** TASK DIRECTIONS **
Among the records that follow, find the line with "in increased leukocyte" and the line with "proliferation, in PC-3 Cells (PMID 21803027)". Set down those lines and all lines between them exactly, without adding anything.

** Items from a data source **
>>>

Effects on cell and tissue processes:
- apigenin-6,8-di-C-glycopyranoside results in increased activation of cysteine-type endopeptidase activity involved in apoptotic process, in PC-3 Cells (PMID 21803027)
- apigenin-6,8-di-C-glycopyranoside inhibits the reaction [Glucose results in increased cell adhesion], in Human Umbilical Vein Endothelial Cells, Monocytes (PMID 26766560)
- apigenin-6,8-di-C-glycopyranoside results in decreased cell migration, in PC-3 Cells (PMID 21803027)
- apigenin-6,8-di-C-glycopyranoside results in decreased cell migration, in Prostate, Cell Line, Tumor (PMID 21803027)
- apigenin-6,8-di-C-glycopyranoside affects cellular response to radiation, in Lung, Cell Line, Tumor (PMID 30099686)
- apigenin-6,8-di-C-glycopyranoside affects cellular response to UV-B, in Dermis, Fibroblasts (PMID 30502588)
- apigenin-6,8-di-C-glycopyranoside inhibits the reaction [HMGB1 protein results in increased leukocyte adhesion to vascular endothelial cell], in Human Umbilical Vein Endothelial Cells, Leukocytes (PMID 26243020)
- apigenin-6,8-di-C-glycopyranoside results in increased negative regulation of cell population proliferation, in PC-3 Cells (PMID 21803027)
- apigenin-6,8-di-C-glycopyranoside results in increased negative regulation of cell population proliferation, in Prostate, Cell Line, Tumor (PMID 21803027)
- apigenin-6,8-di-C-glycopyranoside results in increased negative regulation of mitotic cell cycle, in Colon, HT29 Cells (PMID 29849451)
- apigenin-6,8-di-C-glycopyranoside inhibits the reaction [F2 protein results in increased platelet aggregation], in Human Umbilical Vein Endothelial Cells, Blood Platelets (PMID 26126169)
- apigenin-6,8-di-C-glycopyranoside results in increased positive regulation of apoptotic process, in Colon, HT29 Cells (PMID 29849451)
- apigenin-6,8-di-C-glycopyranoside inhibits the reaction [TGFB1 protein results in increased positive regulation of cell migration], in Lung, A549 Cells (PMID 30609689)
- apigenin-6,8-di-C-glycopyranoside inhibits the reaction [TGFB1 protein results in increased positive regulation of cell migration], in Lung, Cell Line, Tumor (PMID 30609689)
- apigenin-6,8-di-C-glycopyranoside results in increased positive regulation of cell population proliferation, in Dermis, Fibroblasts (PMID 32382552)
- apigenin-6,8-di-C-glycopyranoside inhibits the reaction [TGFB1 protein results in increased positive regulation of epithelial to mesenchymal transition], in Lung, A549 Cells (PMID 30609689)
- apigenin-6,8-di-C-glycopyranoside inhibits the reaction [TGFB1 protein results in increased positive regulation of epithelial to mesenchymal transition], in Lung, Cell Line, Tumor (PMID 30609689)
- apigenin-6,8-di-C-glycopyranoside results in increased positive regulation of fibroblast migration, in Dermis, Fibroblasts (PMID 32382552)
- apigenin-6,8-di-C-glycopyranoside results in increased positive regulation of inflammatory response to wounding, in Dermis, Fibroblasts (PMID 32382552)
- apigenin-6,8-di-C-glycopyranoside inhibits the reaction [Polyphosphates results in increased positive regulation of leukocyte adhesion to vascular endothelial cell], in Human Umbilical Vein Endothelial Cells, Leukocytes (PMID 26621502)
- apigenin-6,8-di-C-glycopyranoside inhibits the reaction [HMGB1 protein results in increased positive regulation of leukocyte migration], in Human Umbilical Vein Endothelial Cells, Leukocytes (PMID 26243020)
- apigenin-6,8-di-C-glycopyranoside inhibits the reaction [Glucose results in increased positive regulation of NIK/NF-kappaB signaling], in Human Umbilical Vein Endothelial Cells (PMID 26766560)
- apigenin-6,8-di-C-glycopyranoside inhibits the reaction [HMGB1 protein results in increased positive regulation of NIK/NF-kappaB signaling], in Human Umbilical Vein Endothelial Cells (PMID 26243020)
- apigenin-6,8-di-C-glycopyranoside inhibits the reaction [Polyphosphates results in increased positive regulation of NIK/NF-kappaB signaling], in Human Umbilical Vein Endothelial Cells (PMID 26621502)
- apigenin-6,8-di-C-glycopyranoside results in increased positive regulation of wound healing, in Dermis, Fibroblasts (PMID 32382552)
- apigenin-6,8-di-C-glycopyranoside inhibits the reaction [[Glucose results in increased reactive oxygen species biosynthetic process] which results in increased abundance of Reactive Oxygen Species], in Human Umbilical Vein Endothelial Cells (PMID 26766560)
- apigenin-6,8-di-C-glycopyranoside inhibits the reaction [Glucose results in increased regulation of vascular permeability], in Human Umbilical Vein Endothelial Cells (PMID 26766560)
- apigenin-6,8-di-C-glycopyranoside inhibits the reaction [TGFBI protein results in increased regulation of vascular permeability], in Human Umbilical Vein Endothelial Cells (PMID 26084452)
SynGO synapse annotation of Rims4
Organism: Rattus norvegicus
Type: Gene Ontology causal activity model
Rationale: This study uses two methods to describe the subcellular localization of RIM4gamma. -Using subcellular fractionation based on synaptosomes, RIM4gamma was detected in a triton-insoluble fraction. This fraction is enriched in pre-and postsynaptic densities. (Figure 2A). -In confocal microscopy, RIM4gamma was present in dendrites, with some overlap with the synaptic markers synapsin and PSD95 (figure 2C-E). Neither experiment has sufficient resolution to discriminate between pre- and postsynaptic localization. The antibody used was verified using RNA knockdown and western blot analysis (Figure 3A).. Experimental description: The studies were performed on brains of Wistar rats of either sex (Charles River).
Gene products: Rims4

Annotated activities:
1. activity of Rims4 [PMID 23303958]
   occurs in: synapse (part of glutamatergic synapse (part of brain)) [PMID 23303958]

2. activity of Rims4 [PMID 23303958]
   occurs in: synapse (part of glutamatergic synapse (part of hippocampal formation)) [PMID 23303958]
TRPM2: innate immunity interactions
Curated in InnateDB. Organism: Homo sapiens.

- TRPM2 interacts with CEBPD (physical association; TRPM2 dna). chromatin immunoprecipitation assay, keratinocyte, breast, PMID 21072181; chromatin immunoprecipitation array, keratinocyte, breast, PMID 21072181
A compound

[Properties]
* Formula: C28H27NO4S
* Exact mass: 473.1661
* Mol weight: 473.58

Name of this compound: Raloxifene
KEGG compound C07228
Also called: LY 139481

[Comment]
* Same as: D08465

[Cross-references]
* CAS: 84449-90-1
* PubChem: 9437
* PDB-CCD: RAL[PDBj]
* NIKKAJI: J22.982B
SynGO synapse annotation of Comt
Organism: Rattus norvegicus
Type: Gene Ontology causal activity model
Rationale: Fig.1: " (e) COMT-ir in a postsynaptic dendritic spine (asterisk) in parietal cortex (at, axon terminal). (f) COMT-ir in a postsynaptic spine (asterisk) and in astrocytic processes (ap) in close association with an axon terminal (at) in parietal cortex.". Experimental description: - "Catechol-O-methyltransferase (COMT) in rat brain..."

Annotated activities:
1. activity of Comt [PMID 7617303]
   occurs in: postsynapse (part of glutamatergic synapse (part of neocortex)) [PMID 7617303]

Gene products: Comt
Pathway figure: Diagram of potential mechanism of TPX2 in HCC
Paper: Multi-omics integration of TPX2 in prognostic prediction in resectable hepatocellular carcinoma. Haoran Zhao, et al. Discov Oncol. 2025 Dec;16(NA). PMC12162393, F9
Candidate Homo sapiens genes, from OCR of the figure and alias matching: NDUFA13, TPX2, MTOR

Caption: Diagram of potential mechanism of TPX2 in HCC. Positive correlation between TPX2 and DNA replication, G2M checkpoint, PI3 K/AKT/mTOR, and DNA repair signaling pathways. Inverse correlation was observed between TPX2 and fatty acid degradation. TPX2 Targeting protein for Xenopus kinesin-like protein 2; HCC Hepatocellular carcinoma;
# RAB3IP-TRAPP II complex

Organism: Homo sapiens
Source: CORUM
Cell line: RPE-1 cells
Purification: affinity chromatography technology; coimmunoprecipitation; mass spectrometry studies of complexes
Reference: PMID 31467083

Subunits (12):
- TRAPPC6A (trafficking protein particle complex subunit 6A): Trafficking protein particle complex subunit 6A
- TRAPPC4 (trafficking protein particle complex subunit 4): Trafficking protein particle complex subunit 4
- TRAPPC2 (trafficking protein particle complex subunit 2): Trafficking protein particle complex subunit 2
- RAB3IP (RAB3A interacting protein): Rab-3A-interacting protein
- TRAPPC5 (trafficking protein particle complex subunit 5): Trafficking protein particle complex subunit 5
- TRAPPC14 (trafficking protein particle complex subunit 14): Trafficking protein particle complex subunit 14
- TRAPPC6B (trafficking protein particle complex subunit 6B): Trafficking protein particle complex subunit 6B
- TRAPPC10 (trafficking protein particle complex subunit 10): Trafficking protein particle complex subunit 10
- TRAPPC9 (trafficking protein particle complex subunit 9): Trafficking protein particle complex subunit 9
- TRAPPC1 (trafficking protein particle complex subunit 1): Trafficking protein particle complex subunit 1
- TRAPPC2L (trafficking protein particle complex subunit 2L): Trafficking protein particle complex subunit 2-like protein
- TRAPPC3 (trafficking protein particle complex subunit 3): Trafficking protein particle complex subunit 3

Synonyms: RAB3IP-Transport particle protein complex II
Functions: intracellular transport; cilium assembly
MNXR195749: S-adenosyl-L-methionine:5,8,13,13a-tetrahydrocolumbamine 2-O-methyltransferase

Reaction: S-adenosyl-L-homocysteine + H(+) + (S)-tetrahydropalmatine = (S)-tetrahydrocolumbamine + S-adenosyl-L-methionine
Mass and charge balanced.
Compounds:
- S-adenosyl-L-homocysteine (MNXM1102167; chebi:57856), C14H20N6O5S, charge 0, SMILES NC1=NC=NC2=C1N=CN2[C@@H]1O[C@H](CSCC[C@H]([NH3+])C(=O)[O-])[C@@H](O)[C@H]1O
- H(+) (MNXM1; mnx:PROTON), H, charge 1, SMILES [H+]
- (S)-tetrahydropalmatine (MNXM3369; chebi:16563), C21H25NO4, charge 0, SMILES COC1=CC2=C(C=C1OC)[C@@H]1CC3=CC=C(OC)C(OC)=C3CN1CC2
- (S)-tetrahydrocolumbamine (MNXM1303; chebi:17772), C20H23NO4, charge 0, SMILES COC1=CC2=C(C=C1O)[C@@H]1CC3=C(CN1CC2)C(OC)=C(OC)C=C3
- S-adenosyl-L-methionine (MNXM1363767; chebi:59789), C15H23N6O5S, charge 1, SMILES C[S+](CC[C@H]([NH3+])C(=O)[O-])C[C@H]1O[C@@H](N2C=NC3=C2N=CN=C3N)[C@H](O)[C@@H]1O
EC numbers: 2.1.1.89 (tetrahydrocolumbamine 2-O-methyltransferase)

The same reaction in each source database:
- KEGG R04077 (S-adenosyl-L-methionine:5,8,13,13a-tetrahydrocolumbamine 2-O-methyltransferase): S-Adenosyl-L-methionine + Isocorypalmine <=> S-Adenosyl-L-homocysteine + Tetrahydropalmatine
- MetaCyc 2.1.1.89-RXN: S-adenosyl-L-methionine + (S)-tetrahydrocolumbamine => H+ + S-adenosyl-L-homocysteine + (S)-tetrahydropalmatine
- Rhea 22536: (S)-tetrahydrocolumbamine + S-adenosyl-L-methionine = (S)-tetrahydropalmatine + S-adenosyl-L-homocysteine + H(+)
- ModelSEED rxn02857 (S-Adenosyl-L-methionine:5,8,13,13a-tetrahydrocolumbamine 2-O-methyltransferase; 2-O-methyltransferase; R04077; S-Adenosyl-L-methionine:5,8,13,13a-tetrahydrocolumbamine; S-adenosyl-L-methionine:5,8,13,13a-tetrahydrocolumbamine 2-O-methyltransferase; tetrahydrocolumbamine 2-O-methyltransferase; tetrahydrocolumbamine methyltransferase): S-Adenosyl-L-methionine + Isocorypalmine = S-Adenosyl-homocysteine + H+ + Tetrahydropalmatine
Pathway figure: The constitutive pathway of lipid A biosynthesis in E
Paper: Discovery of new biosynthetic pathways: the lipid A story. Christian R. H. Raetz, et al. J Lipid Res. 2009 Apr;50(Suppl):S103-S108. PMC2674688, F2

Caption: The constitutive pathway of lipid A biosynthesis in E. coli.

<<<

** RESPONSE AREA **
- apigenin-6,8-di-C-glycopyranoside inhibits the reaction [HMGB1 protein results in increased leukocyte adhesion to vascular endothelial cell], in Human Umbilical Vein Endothelial Cells, Leukocytes (PMID 26243020)
- apigenin-6,8-di-C-glycopyranoside results in increased negative regulation of cell population proliferation, in PC-3 Cells (PMID 21803027)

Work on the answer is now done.